DATA RECORDS:
========

Paper: PMC11345229
Gene lists read by software from the paper's tables and supplementary files (Rummagene). Names were converted to human gene symbols, whatever the organism studied; row order is not kept.

Column: Table1.docx-1-Antibodies
Genes (10): CLDN1 CLDN2 CLDN3 CLDN7 GAPDH MAPK8 MMP7 MMP8 OCLN TJP1
Paper: PMC8548301
Gene lists read by software from the paper's tables and supplementary files (Rummagene). Names were converted to human gene symbols, whatever the organism studied; row order is not kept.

Column: 41598_2021_542_MOESM1_ESM.docx-6-Gene_Target
Caption: performed via immunoblotting against the EV specific markers TSG-101 and CD63 in Supplemental Figure **SF1**  Supplementary Information 1
Genes (35): TULP1, PHLPP2, OPN1MW, SEMA4F, CDH23, ROBO2, HCN1, GNB1, GNAT1, DNM3, PRKCI, EPHB3, GNAQ, GNB5, SOX8, RHO, MAP1B, GUCA1B, NAPEPLD, MYO5A, CRB1, EFNA5, ALCAM, THY1, PCDH15, RGS9BP, PTPRK, OPN1LW, RORB, STAT3, DNM2, CNGB1, TUB, PPP2R3A, EPHB2

Column: 41598_2021_542_MOESM1_ESM.docx-7-Gene
Caption: performed via immunoblotting against the EV specific markers TSG-101 and CD63 in Supplemental Figure **SF1**  Supplementary Information 1
Genes (5): ILDR2, CTDSPL, FAM117B, NECTIN1, CCSER2
Source: Rummagene, which extracts columns of genes from supplementary tables. Genes are given as human symbols even where the study used another organism, and not in the table's order.

Genes (8): CYP1A2 CYP2A6 CYP2B6 CYP2C19 CYP2C8 CYP2C9 CYP2D6 CYP2E1
Column: CTS-17-e70028-s001.docx-0-Enzyme

Genes (6): CYP1A2 CYP2B6 CYP2C19 CYP2C9 CYP2E1 CYP3A4
Column: CTS-17-e70028-s001.docx-6-CYP_enzyme

Paper: PMC11407298
Paper: PMC5664825
Gene lists read by software from the paper's tables and supplementary files (Rummagene). Names were converted to human gene symbols, whatever the organism studied; row order is not kept.

Column: 13059_2017_1341_MOESM1_ESM.docx-20-Group
Caption: We sequenced and assembled the genome sequences of Capsicum baccatum PBC8**1**  (DOCX 1014 kb)
Genes (6): C6orf47, CLIC1, PRB3, BAG6, MSH5, GPANK1
Paper: PMC5454839
Source: Rummagene, which extracts columns of genes from supplementary tables. Genes are given as human symbols even where the study used another organism, and not in the table's order.

Column: ijms-18-00926.nxml--Gene_and_Primer_Type
Genes (7): CASP3, CCND2, CYP19A1, RPS7, STAR, TP53, XIAP
Source: Rummagene, which extracts columns of genes from supplementary tables. Genes are given as human symbols even where the study used another organism, and not in the table's order.

Genes (18): ALPL ANGPT1 BGLAP BST2 EGFR FGFR2 IFNGR1 IL10 IL17RA NT5E PTGES2 PTPRC RUNX2 S100A9 SOX9 SPP1 THY1 VEGFC
Column: 41598_2019_Article_53927.nxml--Functions
Caption: and U was conducted. The live cells were marked as Calceinpositive Aquanegative cells, then CD27**1**  TaqMan markers used in the study and gene expression differences between groupsFoldSurface cell markersPTPRCNT5ETHY1Growth Factor ReceptorsFGFR2EGFRTGF-βR1Angiogenesis relatedVEGFCANGPT1Chondrogenic and Adipogenic DifferentiationLepRSOX9Osteogenic DifferentiationRUNX2ALPLBGLAPSPP1Cytokine receptorsTNFRS1AIL-17RAIFNGR1Immunosuppressive FactorsIL-10PTGES2TGF-β1Immune-related FactorsS100A9BST2Housekeeping gene

Genes (25): ALPL BGLAP BST2 FABP4 FGFR1 FGFR2 IDO1 IL10 IL17RA LEPR NGFR NT5E PTGES2 PTPRC RUNX2 S100A8 S100A9 SPARC SPP1 TGFB1 TGFBR3 THY1 TNFRSF1A VEGFA VEGFC
Column: 41598_2019_53927_MOESM1_ESM.xlsx-Figure_1-Unnamed_1
Caption: Dataset 1

Paper: PMC6874596
Column: 41698_2026_1391_MOESM2_ESM.xlsx-D_PeCa_exclusive-Unnamed_2
Genes (1055): LARS1, SEC31A, RPL7, PPP1CB, LAP3, LRRC59, ACAT1, RAB5C, RUSF1, PCBP2, TLN1, RCN1, RAB21, USP14, API5, SEPTIN2, STT3A, CKAP4, RPS21, HNRNPUL1, PRKCSH, PSMD11, BCAP31, CTSZ, ACO2, UBE2I, IDH1, WARS1, APMAP, ACADVL, SART1, HNRNPM, COPA, P4HB, CYC1, SNX6, PA2G4, BUB3, PSMD1, ACOT8, FGF2, RAB3A, VAMP3, ANXA7, RNPEP, TUBB6, SNU13, TRIM28, PHGDH, GMPPB, PPP1CA, SNRPA1, FLNA, SNX3, RPL11, PRMT1, ILK, IPO7, SCRN1, PCBP1, PRMT5, TWF2, CAPRIN1, KANK2, SGCD, ACP1, CFL2, EEF1B2, LMNB1, DLST, UROD, CFL1, ARPC1A, TGFB1I1, LASP1, CCT7, RAB32, CARS1, MYL6, DHX9, SGCB, PABPC1, NMT1, RPL12, PGAM1, PSMB4, DCTN2, SAR1A, PSMD5, NCKAP1, EIF5A, ILF2, DCTN3, LMO7, HNRNPK, DDX23, CCAR2, RAB1A, S100A11, REEP5, SNX9, PFKL, DPM1, MAP4, H4C16, ENAH, NAPA, UBA1, GNB1, ACTN1, UCHL1, IMPDH2, S100A6, ATP2B4, ACOT9, DTYMK, TPM3, RAB11B, TMED7, RPS28, TMX4, CSRP1, MTHFD1, LAMP1, COLGALT1, NPEPPS, RPL23, SNRNP70, PSMD12, RPL13A, HSPA4, GANAB, LMAN1, RAB5A, MYH9, NRP1, RCN3, TUFM, FASN, EIF5, PEPD, RPS6, NNMT, PLS3, RPS15A, SRI, CYFIP1, RPS25, DHX15, ARPC3, LMNA, NAGK, SNRPD3, ATP1B3, SOD1, YWHAE, PSMB2, SRRM2, YWHAQ, ANXA4, SEC23A, RPL34, RALY, IKBIP, MESD, CLIC4, RPS18, UQCRC1, HARS1, ATP5PO, ALDH9A1, DARS1, LGMN, TMOD3, KLC1, TMED10, TNPO1, FAP, MDH1, PDIA4, GSR, CBR1, ARHGDIA, STX7, SNX2, HNRNPA2B1, PGLS, MLEC, PDCD6IP, P4HA2, TIAL1, SLC25A5, GPX8, ANXA1, COPG1, EIF3G, RPS20, RAB8B, COPS6, TUBB, HNRNPA3, YBX1, SPCS3, UBE2M, RPS3, TMEM165, SEC24C, GLUD1, ZNF207, MANF, RAB6A, ITGA2, SF3A1, RPS16, SPCS2, PSMD3, RUVBL1, GNAS, H3-7, APEX1, PSAT1, SF3B1, NEK7, CTPS1, RPL3, ARL6IP5, YARS1, RHOA, S100A10, HLA-A, RAB14, DDX39B, MARCKS, CD81, CCT4, RTRAF, ADH5, TPM4, AKR1C3, CDH13, DYNC1I2, LMF2, HSPE1, MAPK3, SEC61A1, HNRNPF, PDIA6, AP2A1, RPL23A, NME1, EHD2, PTGS1, SPAG9, PPA1, HGS, CORO1B, ACTBL2, SUGT1, FSCN1, CRIP2, PRPF19, CD59, RAB18, RPL36, BSG, CAP1, UGDH, AP1M1, TMEM109, UTRN, ISLR, RBM3, HNRNPD, PLP2, MRC2, HLA-B, PRDX6, CMPK1, RPS5, IPO5, LDHB, PSMD7, RRAS, RUVBL2, PDHA1, COL6A1, NDUFS1, RPL6, CSE1L, PFN1, PHB1, COL3A1, TPI1, RPL24, ALDH1A3, DPYSL3, ELAVL1, GARS1, COPS4, SPTBN1, STAT1, RPS27, ACTR2, EWSR1, ESYT1, VCP, RPS17, PDHB, RPS23, HDLBP, PSMD14, SNRPA, TXNDC17, RARS1, RAB31, ANXA5, COTL1, ALDH18A1, FKBP9, P3H1, PSMB3, HSD17B4, PDLIM1, DDX1, MYO1C, HK1, ITGB5, M6PR, SEC13, SH3PXD2B, PDIA5, EIF4B, AP1G1, CNN3, PSMC2, DYNC1H1, ACP2, RCC1, STOML2, CPSF6, RPS8, HEXA, CARM1, CAND1, LIMS1, CCT6A, PFN2, GDI2, PKM, SLC3A2, TXNDC5, RPL10A, PALM2AKAP2, TMPO, CTNND1, COL6A3, PPA2, RPS14, PSMC3, PPP1R7, ITGB1, PTGES3, ADSL, RPS19, TKT, RPL14, SRSF7, TXNRD1, YWHAH, DLD, RP2, SLC25A3, AP2B1, FHL2, VCL, CD151, ARCN1, HDGF, MMP14, CLTC, GNA11, LRP1, NSF, PSMA5, GOT1, MVP, PABPC4, KIF5B, MCTS1, PPP1R12A, PICALM, MIF, AGK, PALLD, PHF5A, ANXA2, EIF4G1, SCP2, FBLIM1, LAMTOR1, EIF2S1, MAP2K1, MXRA8, ATXN2L, CDH2, PSMC6, ETF1, DYNC1LI2, PTK7, FTL, VAT1, CYBRD1, RPSA, EIF4E, CAPN2, CANX, S100A4, AHNAK, EIF3C, RPLP0, SPTAN1, TMEM263, RAB35, COL1A1, ERP44, SLC1A5, USP5, FTH1, OTUB1, EEF1D, NAGLU, FLNB, YWHAG, AKR1B1, PTBP2, CALD1, COL1A2, SEC22B, DECR1, ETFA, PDLIM4, GNA13, CDC42, GPNMB, CAPNS1, RAP2B, HNRNPL, TUBA4A, TCP1, HINT1, PARK7, HNRNPH1, RAP1B, CLIC1, CAPN1, PGRMC1, HUWE1, RPL19, VASP, UBE2Z, PLOD3, TFRC, CAPZA1, SNX1, PYGL, FBL, YBX3, AK3, GNPDA1, RPS4Y1, PDCD10, RPL18, MYADM, MYOF, TMEM33, SCARB2, RPL28, HSPB1, POR, PSMD2, ABI1, FAM120A, GBA1, ACLY, HNRNPU, STMN1, GRHPR, EIF6, RTCB, DPP3, RRAS2, ATP6V1B2, PROCR, RPN1, EMD, CHCHD3, PRDX4, YWHAB, MAP1B, PAICS, RPL21, HSPD1, CSTB, VTA1, TXNDC12, TCIRG1, AP2S1, MTPN, RANGAP1, PTBP1, TBCB, COX4I1, ATP5F1A, QARS1, RNH1, RALB, BAG2, NUCLEOLIN, EIF3I, KHSRP, PRDX3, NQO1, ZYX, PGM1, ATP5F1B, ARSB, MOGS, COPB2, TSPO, RBM39, NT5E, AMPD2, TMX1, SLC16A3, KPNA6, LANCL1, HNRNPUL2, RPS24, PCNA, RPL8, PDCD6, IMMT, LPP, HYOU1, PSMD9, ALDOA, CD109, CRABP2, RPL27A, P4HA1, LDHA, GSS, SERPINB6, NUTF2, RPL38, PLD3, ACTG1, ETHE1, TM9SF2, FAF2, RAC1, HNRNPR, SLC25A24, LRRC47, EPRS1, PYGB, GNB2, EEF2, ATP6V1A, RAB13, FKBP3, ALDH7A1, ARPC2, DNM2, OGDH, ASS1, WDR1, ERO1A, KHDRBS1, HSD17B12, CAST, PRKAR2A, PSMD8, YWHAZ, EIF4A1, STAU1, XRCC5, ATP5F1C, NAMPT, ARF4, GOT2, RPL18A, EIF2S2, DSTN, AIDA, PFDN2, LMNB2, CAV1, TUBA1C, TARS1, PGM3, ENO1, SH3BGRL3, MSN, PRKDC, NCLN, SEPTIN11, PSMA4, MAT2A, CPNE3, CTTN, HNRNPAB, SWAP70, SF3B3, CD63, DAB2, PLBD2, PCYOX1, ITGA5, EIF3B, LMCD1, AP2M1, GNAI3, CPNE1, AIMP1, GBE1, CNDP2, TAX1BP3, PDLIM5, SDHA, SOD2, PRDX2, PMM2, EIF4A2, RPS2, EIF3E, TUBB4B, EPB41L2, TUBB3, RPS27A, SNRPE, PAK2, PLOD1, SEC61B, RPL31, TXN, PRDX1, SEPTIN7, GLIPR2, VDAC1, CNPY2, DDX5, CYCS, APRT, GLS, RPS11, RDX, SORBS3, MATR3, ATL3, SHMT2, RPL27, CSDE1, GPI, TMEM43, CTNNA1, XRCC6, PRRC1, RHOG, SNRPD2, EIF4A3, OCIAD1, DAZAP1, PSMC5, TMX3, H1-5, FUBP3, STX12, SYPL1, DPYSL2, PCMT1, UQCRFS1, RPS3A, RAB2A, TPD52L2, PFKP, SEPTIN9, ROCK2, PDLIM7, DYNLL1, CNN2, UBE2V2, GSTO1, ETFB, SPARC, TPP1, ANXA6, RELA, G6PD, RPS13, HSPG2, HSP90AA1, DBN1, COMT, THBS1, ABCE1, PSMB1, VASN, HSP90B1, STX4, GSN, TAGLN2, TMED9, GNS, PSMD13, RPL5, LIMA1, PPP2R2A, UGGT1, AP1B1, AHCYL1, COPB1, CALR, KPNB1, ARL8B, ACTR3, RPL35, GLG1, PRPS1, PPP3CA, UFL1, HEBP1, TALDO1, SMS, PSAP, FUS, VIM, SRSF6, PSMD6, CTSL, BZW1, ALDH1L2, SEC11A, CCT2, PGK1, RTN3, RBMX, AK1, U2AF2, AHSA1, EPS8L2, SARNP, MAPRE1, DDB1, TPP2, NIBAN2, DCTN1, PSME1, SERPINH1, ERP29, FARSB, UQCRC2, GLO1, PPP2R1A, EPB41L3, LMAN2, EIF3A, PPIA, TMEM167A, RPL10, OAT, LGALS3, PSMB5, EEA1, ATP5MG, STRAP, THY1, FERMT2, HADHA, DDX17, DBNL, RSU1, PLEC, GLRX3, RAB3B, HNRNPDL, AP3B1, FN1, C11orf68, ITGAV, GNAI2, PLIN3, LGALS1, FAM114A1, PPP2CB, CRYAB, EIF4G2, PML, HP1BP3, GFPT1, ARF6, PRAF2, REXO2, HM13, AIMP2, AKR1A1, UAP1, ABHD14B, ACTR1A, CAPG, RACK1, SH3BGRL, PEBP1, MYO1D, PSMA6, PSMA3, ATP2A2, PGRMC2, VPS35, ARPC5, PURA, AP3S1, SRP68, COPE, NANS, DNAJA2, TRIM25, CYB5R3, TPM1, FKBP10, TWF1, CLCC1, PDIA3, SSR4, CAVIN3, CDC37, IARS1, RTN4, NPM1, EIF3D, HNRNPA1, CS, UGP2, ATP6V0D1, PRKACB, SBDS, NFIC, VDAC2, POLD1, ASAH1, SEC23IP, SRSF3, RAB7A, ESD, SFXN3, NAP1L1, NARS1, VKORC1, MYDGF, CTHRC1, TXNL1, HSPA8, TM9SF3, U2AF1, ATP1A1, STIP1, RIC8A, PAFAH1B1, GSTP1, CAPZA2, SFPQ, RPN2, EIF5B, EIF3L, TOR1AIP1, SARS1, VPS29, SLC7A1, ATIC, USO1, XPO1, SUB1, SEC24D, ANP32B, CD248, PRDX5, CTSD, TUBB2A, EEF1G, VPS26A, FKBP8, HADHB, SND1, RAB10, PSMB6, NUDC, FKBP2, IQGAP1, LAMP2, CAPZB, RPL7A, SSBP1, GSPT1, P3H3, TNS1, GLOD4, TAGLN, PWP1, ACOT7, ILF3, EIF4H, DAD1, AHNAK2, EZR, SYNCRIP, RPS9, NPTN, RPL15, UPF1, IDH3A, SNRPD1, SRSF1, CALU, RAD23B, THRAP3, EIF2S3, FKBP1A, CTNNB1, KRAS, RPL35A, ERGIC1, NOMO1, UBE2K, HNRNPH3, HNRNPC, FUBP1, PSMD4, PPIB, RPS4X, ACTN4, AKR7A2, DDOST, GSTK1, RPS26, LRPPRC, NAT10, WASHC5, ANPEP, SF3B2, SLC25A6, CAT, HSP90AB1, PARVA, CORO1C, PSMA7, ATP5F1D, MBNL1, COL12A1, CD44, ANXA11, FLNC, STOM, EHD4, LTA4H, RBM14, HSPB6, MPRIP, NONO, RRBP1, HSPA5, TNC, G3BP1, AARS1, DLAT, CCT8, DDX3X, PSMC1, HDAC2, PSMA1, RPL26, PHB2, ACAA2, MAPK1, TP53I3, FXR1, PRKAR1A, HSD17B10, RPL4, UFD1, ALCAM, ABCB6, GCN1, CBR3, RPL30, AHCY, CAMK2D, CTSB, COL6A2, SSR1, TFG, RER1, FKBP11, EMC8, PGD, GAPDH, GET3, SKP1, SRM, MYH10, ASPH, VARS1, GDI1, PCK2, UBE2N, ADRM1, RAN, MYO1E, EHD1, ALDH2, RHOC, PSMB7, VAPA, MACROH2A1, MGST1, MYO1B, GART, MYL9, RPS7, PSMC4, EPHX1, ARHGAP1, PSME3, CRTAP, CAVIN1, ARPC1B, VPS4B, TSN, HEXB, PREP, APPL2, EIF3H, RPL13, SH3GL1, CCT5, HSPA9, PSME2, CCT3, ERLIN2, MDH2, RPS12, TRIOBP, TTLL12, RPL22, HMGB1, ATP6V1E1
Paper: PMC8662594
Source: Rummagene, which extracts columns of genes from supplementary tables. Genes are given as human symbols even where the study used another organism, and not in the table's order.

Column: msab273.nxml--Gene
Caption: Tri. pretiosum and T. remus specifically, that is, Tpre–Trem accelerated proteins (fig. 3H and **table 3**)  The 38 Accelerated Proteins Specifically in Trichogramma pretiosum and Telenomus remusUSP46UBE4BATX2LPAXBP1Mtf2RSRC2Cdh23PSMD10MFAP1GTF2E2GDLTOM1L2SKT36POLDIP2Rab3TSSK2MARK3Mkp3MARCHF6Fgfr1op2SlmapAsatorSS18L1UBL7NEURL4INHBBcdc14abSSFA2SLC2A1EIF2B1RABEP1SUFUBTG3Spred2BUN
Genes (22): BTG3 EIF2B1 GTF2E2 INHBB ITPRID2 MARCHF6 MARK3 MFAP1 NEURL4 PAXBP1 POLDIP2 PSMD10 RABEP1 RSRC2 SLC2A1 SS18L1 SUFU TOM1L2 TSSK2 UBE4B UBL7 USP46
Column: IJO-74-238_Suppl2.pdf-90-NEK9
Genes (11): NFATC2IP NET1 NFATC1 NFIB NFATC4 NFASC NEURL4 NFATC3 NF2 NFIA NFAT5

Column: IJO-74-238_Suppl2.pdf-91-NFIX
Genes (18): NME4 NKAPD1 NIPAL3 NLRP1 NIN NLGN4X NFS1 NIBAN1 NHLRC3 NKD1 NFYA NIPAL4 NKIRAS2 NHSL1 NIPAL2 NIPA1 NHEJ1 NKX3-1

Column: IJO-74-238_Suppl2.pdf-92-NME6
Genes (18): NOL4 NPL NR4A3 NPNT NR2F2 NRARP NR3C2 NRAS NPR3 NMNAT1 NME6 NPAT NR3C1 NOL4L NOTCH2NLA NR1D2 NRBP1 NPAS3

Column: IJO-74-238_Suppl2.pdf-93-NREP
Genes (12): NRG1 NSD2 NRP1 NTRK2 NRP2 NRSN1 NTNG1 NRXN1 NSD1 NT5E NSL1 NT5DC1

Column: IJO-74-238_Suppl2.pdf-94-NTRK2
Genes (14): NTRK2 NUDT12 NUSAP1 NUCKS1 NUP50 NTRK3 NUMBL NUDT4 NUFIP2 NUDT15 NUS1 NUGGC NUP210 NUDT5

Column: IJO-74-238_Suppl2.pdf-95-OAS2
Genes (18): OPA3 ORMDL3 ORAI2 OSBPL5 ORC4 OGA OLA1 OSBPL3 OMG OPRM1 OGT OLFML2A OPALIN OAS3 OSBPL10 OSBPL6 OAZ2 ODF2L

Column: IJO-74-238_Suppl2.pdf-96-OSGIN2
Genes (14): P2RX1 P4HA2 PAAF1 OSMR OTUD3 OSTM1 OTUD7B OXSR1 OTULIN OTUD6B PABIR1 OTUD4 P2RX7 P2RX4

Column: IJO-74-238_Suppl2.pdf-97-PABIR3
Genes (13): PAK6 PAH PAK2 PAIP2 PAGR1 PAFAH1B1 PACS2 PAK4 PABIR3 PAFAH1B2 PALD1 PAFAH2 PAK3

Column: IJO-74-238_Suppl2.pdf-98-PALM2AKAP2
Genes (19): PAPSS2 PARP11 PAOX PARP8 PAN2 PAM PARM1 PARD6B PANK3 PAPOLA PAQR7 PAX2 PATZ1 PARP12 PAQR3 PALS1 PANK2 PARVB PARVA

Column: IJO-74-238_Suppl2.pdf-99-PBLD
Genes (14): PBXIP1 PCP4 PCDHAC1 PCF11 PCNX1 PCDH18 PCYOX1 PCDH9 PCGF3 PBX3 PCGF5 PBX1 PCMT1 PCDH15

Column: IJO-74-238_Suppl2.pdf-100-PDAP1
Genes (17): PDK3 PDPK1 PDCD11 PDIA3 PDGFRA PDE7B PDE1C PDCD10 PDLIM5 PDPR PDP2 PDE4B PDE7A PDAP1 PDK4 PDE12 PDE4D

Column: IJO-74-238_Suppl2.pdf-101-PDS5B
Genes (20): PGAP4 PHF14 PEA15 PEX5L PHF20 PHF19 PDZD8 PELI2 PERP PFN2 PGLYRP4 PHACTR2 PGP PHC3 PGAP3 PDXDC1 PFKFB4 PEX13 PER2 PEX5

Column: IJO-74-238_Suppl2.pdf-102-PHF21A
Genes (19): PIANP PHF8 PID1 PIGA PHF6 PHLDB1 PHYHIPL PIAS1 PHF3 PIK3IP1 PIK3C2B PHF24 PHF23 PI15 PHTF2 PICALM PHIP PIK3CA PIK3R1

Column: IJO-74-238_Suppl2.pdf-103-PIK3R1
Genes (19): PIPOX PIK3R6 PKHD1 PKNOX1 PLA2G4F PKP1 PLA2G12B PITPNA PLA2R1 PIP4K2B PIK3R1 PLAGL2 PKD2 PLCB4 PIK3R5 PLBD2 PKN2 PLAAT5 PIP4P1

Column: IJO-74-238_Suppl2.pdf-104-PLCG2
Genes (19): PLEKHH2 PLEKHA8 PLS1 PLEKHG1 PLP1 PLXDC2 PLPP5 PLK2 PLPP6 PLXDC1 PLCH1 PLSCR4 PLEKHA1 PLEKHA7 PLXNA4 PLEKHM1 PLPP1 PLEKHA5 PLPP3

Column: IJO-74-238_Suppl2.pdf-105-PLXNC1
Genes (19): PNISR POFUT2 POLR1D PML PMP22 POGLUT1 POFUT1 POLQ POGZ PLXNC1 POLR3D POLL PMF1 POLR3A POLR2C POLR2E POGK PMAIP1 POLR2D

Column: IJO-74-238_Suppl2.pdf-106-POU2F2
Genes (14): PPM1F PPIC PPM1L PPARA PPIF PPM1D PPME1 PPFIA4 PPARGC1A PPHLN1 PPM1A PPARG PPARGC1B PPFIA2

Column: IJO-74-238_Suppl2.pdf-107-PPP1R11
Genes (12): PPP1R11 PPP2CB PPP1R9A PPP2R2A PPP2R1B PPP1R3B PPP1R13B PPP1R1C PPP1R2 PPP1R15B PPP2R1A PPP1R12B

Column: IJO-74-238_Suppl2.pdf-108-PPP2R3A
Genes (14): PPP6R3 PPP3CA PRDM2 PPT1 PRDM10 PPP2R5C PRDM11 PRCP PPP6C PPP4R3B PPP2R5E PPTC7 PPP4R2 PRDM16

========

INSTRUCTIONS TO FOLLOW:
In the listing above, find the line with "Genes (19): PNISR" and the line with "Column: IJO-74-238_Suppl2.pdf-106-POU2F2". Output those two lines and every line between them, exactly as written.

OUTPUT OF THE TASK:
Genes (19): PNISR POFUT2 POLR1D PML PMP22 POGLUT1 POFUT1 POLQ POGZ PLXNC1 POLR3D POLL PMF1 POLR3A POLR2C POLR2E POGK PMAIP1 POLR2D

Column: IJO-74-238_Suppl2.pdf-106-POU2F2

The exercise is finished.